その前に、ほんの少し迷うように視線を落とした。だが次の瞬間、すっと顔を上げ、その声には迷いがなかった。
「――行ってください、光継。……あなたの望む“最初の一歩”、信じています」
その声音は澄んでいて、誰もが逆らえぬ強さを帯びていた。
* * *
直会の後、夜の空気を吸うために景虎はひとり、禊之宮の外へ出た。
霧はなおも濃く、夜風もない。だが、心に溜まった熱を静かに冷ますには、これくらいの冷気がちょうどよかった。
「……いるんだろう?」
景虎が静かに声をかけると、岩陰からするりと人影が現れた。
香鶴である。
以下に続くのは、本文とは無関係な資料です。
Drug habituation
Homo sapiens, DisGeNET, curated associations

UMLS: C0013170
Class: Mental or Behavioral Dysfunction

Associated genes (115):
- SLC6A4 (solute carrier family 6 member 4): score 0.35; CTD; 1 papers
- DRD2 (dopamine receptor D2): score 0.31; CTD; 1 papers
- FAAH (fatty acid amide hydrolase): score 0.31; CTD; 2 papers
- GRM5 (glutamate metabotropic receptor 5): score 0.31; CTD; 1 papers
- NPY (neuropeptide Y): score 0.31; CTD; 1 papers
- ADARB2 (adenosine deaminase RNA specific B2 (inactive)): score 0.30; CTD; 1 papers
- ATP1B1 (ATPase Na+/K+ transporting subunit beta 1): score 0.30; CTD; 1 papers
- CDH13 (cadherin 13): score 0.30; CTD; 1 papers
- CFTR (CF transmembrane conductance regulator): score 0.30; CTD; 1 papers
- CHRM2 (cholinergic receptor muscarinic 2): score 0.30; CTD; 1 papers
- CHRNA5 (cholinergic receptor nicotinic alpha 5 subunit): score 0.30; CTD; 1 papers
- CNR1 (cannabinoid receptor 1): score 0.30; CTD; 3 papers
- CYP2D6 (cytochrome P450 family 2 subfamily D member 6 (gene/pseudogene)): score 0.30; CTD; 1 papers
- DDX1 (DEAD-box helicase 1): score 0.30; CTD; 1 papers
- DNAH8 (dynein axonemal heavy chain 8): score 0.30; CTD; 1 papers
- DOCK1 (dedicator of cytokinesis 1): score 0.30; CTD; 1 papers
- DSCAM (DS cell adhesion molecule): score 0.30; CTD; 1 papers
- EHHADH (enoyl-CoA hydratase and 3-hydroxyacyl CoA dehydrogenase): score 0.30; CTD; 1 papers
- ETV6 (ETS variant transcription factor 6): score 0.30; CTD; 1 papers
- FHIT (fragile histidine triad diadenosine triphosphatase): score 0.30; CTD; 1 papers
- GRIA4 (glutamate ionotropic receptor AMPA type subunit 4): score 0.30; CTD; 1 papers
- GRIK2 (glutamate ionotropic receptor kainate type subunit 2): score 0.30; CTD; 1 papers
- GRM7 (glutamate metabotropic receptor 7): score 0.30; CTD; 1 papers
- INSR (insulin receptor): score 0.30; CTD; 1 papers
- AFF3 (ALF transcription elongation factor 3): score 0.30; CTD; 1 papers
- ABLIM1 (actin binding LIM protein 1): score 0.30; CTD; 1 papers
- MSRA (methionine sulfoxide reductase A): score 0.30; CTD; 1 papers
- MYO6 (myosin VI): score 0.30; CTD; 1 papers
- NRCAM (neuronal cell adhesion molecule): score 0.30; CTD; 1 papers
- OPRD1 (opioid receptor delta 1): score 0.30; CTD; 2 papers
- OPRM1 (opioid receptor mu 1): score 0.30; CTD; 1 papers
- PBX1 (PBX homeobox 1): score 0.30; CTD; 1 papers
- PDE1C (phosphodiesterase 1C): score 0.30; CTD; 1 papers
- PMAIP1 (phorbol-12-myristate-13-acetate-induced protein 1): score 0.30; CTD; 1 papers
- PRKCE (protein kinase C epsilon): score 0.30; CTD; 1 papers
- PRKCH (protein kinase C eta): score 0.30; CTD; 1 papers
- QSOX1 (quiescin sulfhydryl oxidase 1): score 0.30; CTD; 1 papers
- RAD51B (RAD51 paralog B): score 0.30; CTD; 1 papers
- SLC10A2 (solute carrier family 10 member 2): score 0.30; CTD; 1 papers
- SLC22A3 (solute carrier family 22 member 3): score 0.30; CTD; 1 papers
- EIPR1 (EARP complex and GARP complex interacting protein 1): score 0.30; CTD; 1 papers
- CSRP3 (cysteine and glycine rich protein 3): score 0.30; CTD; 1 papers
- BCAR3 (BCAR3 adaptor protein, NSP family member): score 0.30; CTD; 1 papers
- MKNK1 (MAPK interacting serine/threonine kinase 1): score 0.30; CTD; 1 papers
- PRPF4 (pre-mRNA splicing tri-snRNP complex factor PRPF4): score 0.30; CTD; 1 papers
- PIWIL1 (piwi like RNA-mediated gene silencing 1): score 0.30; CTD; 1 papers
- NRXN3 (neurexin 3): score 0.30; CTD; 1 papers
- AKAP7 (A-kinase anchoring protein 7): score 0.30; CTD; 1 papers
- CXCL14 (C-X-C motif chemokine ligand 14): score 0.30; CTD; 1 papers
- CHD1L (chromodomain helicase DNA binding protein 1 like): score 0.30; CTD; 1 papers
- SLK (STE20 like kinase): score 0.30; CTD; 1 papers
- FARP1 (FERM, ARH/RhoGEF and pleckstrin domain protein 1): score 0.30; CTD; 1 papers
- PATJ (PATJ crumbs cell polarity complex component): score 0.30; CTD; 1 papers
- ABCC4 (ATP binding cassette subfamily C member 4 (PEL blood group)): score 0.30; CTD; 1 papers
- KLF12 (KLF transcription factor 12): score 0.30; CTD; 1 papers
- PLA2R1 (phospholipase A2 receptor 1): score 0.30; CTD; 1 papers
- LIMCH1 (LIM and calponin homology domains 1): score 0.30; CTD; 1 papers
- SAMD4A (sterile alpha motif domain containing 4A): score 0.30; CTD; 1 papers
- XPO6 (exportin 6): score 0.30; CTD; 1 papers
- FKBP15 (FKBP prolyl isomerase family member 15): score 0.30; CTD; 1 papers
- SYNE1 (spectrin repeat containing nuclear envelope protein 1): score 0.30; CTD; 1 papers
- RHBDD3 (rhomboid domain containing 3): score 0.30; CTD; 1 papers
- TIAM2 (TIAM Rac1 associated GEF 2): score 0.30; CTD; 1 papers
- FAM184B (family with sequence similarity 184 member B): score 0.30; CTD; 1 papers
- CTNNA3 (catenin alpha 3): score 0.30; CTD; 1 papers
- CD274 (CD274 molecule): score 0.30; CTD; 1 papers
- NME7 (NME/NM23 family member 7): score 0.30; CTD; 1 papers
- POLR1D (RNA polymerase I and III subunit D): score 0.30; CTD; 1 papers
- SLC45A2 (solute carrier family 45 member 2): score 0.30; CTD; 1 papers
- MPC1 (mitochondrial pyruvate carrier 1): score 0.30; CTD; 1 papers
- CHCHD3 (coiled-coil-helix-coiled-coil-helix domain containing 3): score 0.30; CTD; 1 papers
- APPL2 (adaptor protein, phosphotyrosine interacting with PH domain and leucine zipper 2): score 0.30; CTD; 1 papers
- CCDC91 (coiled-coil domain containing 91): score 0.30; CTD; 1 papers
- PACS1 (phosphofurin acidic cluster sorting protein 1): score 0.30; CTD; 1 papers
- FRMD4A (FERM domain containing 4A): score 0.30; CTD; 1 papers
- WDR11 (WD repeat domain 11): score 0.30; CTD; 1 papers
- PARVA (parvin alpha): score 0.30; CTD; 1 papers
- MYO5C (myosin VC): score 0.30; CTD; 1 papers
- TENM2 (teneurin transmembrane protein 2): score 0.30; CTD; 1 papers
- GBA3 (glucosylceramidase beta 3 (gene/pseudogene)): score 0.30; CTD; 1 papers
- XYLT1 (xylosyltransferase 1): score 0.30; CTD; 1 papers
- CSMD1 (CUB and Sushi multiple domains 1): score 0.30; CTD; 1 papers
- CDCP1 (CUB domain containing protein 1): score 0.30; CTD; 1 papers
- PCDH15 (protocadherin related 15): score 0.30; CTD; 1 papers
- FAM184A (family with sequence similarity 184 member A): score 0.30; CTD; 1 papers
- ZNF385D (zinc finger protein 385D): score 0.30; CTD; 1 papers
- TTC21B (tetratricopeptide repeat domain 21B): score 0.30; CTD; 1 papers
- THSD4 (thrombospondin type 1 domain containing 4): score 0.30; CTD; 1 papers
- SEMA6D (semaphorin 6D): score 0.30; CTD; 1 papers
- CSRNP3 (cysteine and serine rich nuclear protein 3): score 0.30; CTD; 1 papers
- ZNF606 (zinc finger protein 606): score 0.30; CTD; 1 papers
- FHOD3 (formin homology 2 domain containing 3): score 0.30; CTD; 1 papers
- COLEC12 (collectin subfamily member 12): score 0.30; CTD; 1 papers
- LRMDA (leucine rich melanocyte differentiation associated): score 0.30; CTD; 1 papers
- RTL6 (retrotransposon Gag like 6): score 0.30; CTD; 1 papers
- HYCC1 (hyccin PI4KA lipid kinase complex subunit 1): score 0.30; CTD; 1 papers
- AGBL4 (AGBL carboxypeptidase 4): score 0.30; CTD; 1 papers
- ZNF804A (zinc finger protein 804A): score 0.30; CTD; 1 papers
- CADPS2 (calcium dependent secretion activator 2): score 0.30; CTD; 1 papers
- SLC2A13 (solute carrier family 2 member 13): score 0.30; CTD; 1 papers
- XKR4 (XK related 4): score 0.30; CTD; 1 papers
- CSMD3 (CUB and Sushi multiple domains 3): score 0.30; CTD; 1 papers
- ANO4 (anoctamin 4): score 0.30; CTD; 1 papers
- BPIFA2 (BPI fold containing family A member 2): score 0.30; CTD; 1 papers
- MACROD2 (mono-ADP ribosylhydrolase 2): score 0.30; CTD; 1 papers
- MPP7 (MAGUK p55 scaffold protein 7): score 0.30; CTD; 1 papers
- SPMIP5 (sperm microtubule inner protein 5): score 0.30; CTD; 1 papers
- LDLRAD3 (low density lipoprotein receptor class A domain containing 3): score 0.30; CTD; 1 papers
- OR51E1 (olfactory receptor family 51 subfamily E member 1): score 0.30; CTD; 1 papers
- C19orf18 (chromosome 19 open reading frame 18): score 0.30; CTD; 1 papers
- ZNF366 (zinc finger protein 366): score 0.30; CTD; 1 papers
- CERS6 (ceramide synthase 6): score 0.30; CTD; 1 papers
- HSPA12A (heat shock protein family A (Hsp70) member 12A): score 0.30; CTD; 1 papers
- TMPRSS7 (transmembrane serine protease 7): score 0.30; CTD; 1 papers
- C5orf63 (chromosome 5 open reading frame 63): score 0.30; CTD; 1 papers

左隊の一員であり、隠密行動を得意とする者だ。
「お見通しとは恐れ入りました」
涼やかな声とともに現れた香鶴は、景虎の横に並ぶこともなく、少し離れた場所に立ち止まった。
景虎は夜の闇に視線を向けたまま、呟くように言った。
「……神渡島の鬼退治、桐葉国と外国、地方太守と神域、神と人、人と鬼。すべての境目を狙い澄ましたような……出来すぎた事件だったと思わないか」
香鶴は微かに眉をひそめ、少しだけ肩をすくめた。
「申し訳ありませんが、推論すら立てられていない考えすぎの部類かと。今のところ、私の出る幕ではないようです」
そう言い残し、香鶴は霧のなかへとすっと姿を消した。
景虎はその背を見送るでもなく、ただ霧の奥に広がる気配を感じ取ろうとするように、静かに息を吐いた。
闇は深く、だが――風は、どこかで必ず吹いている。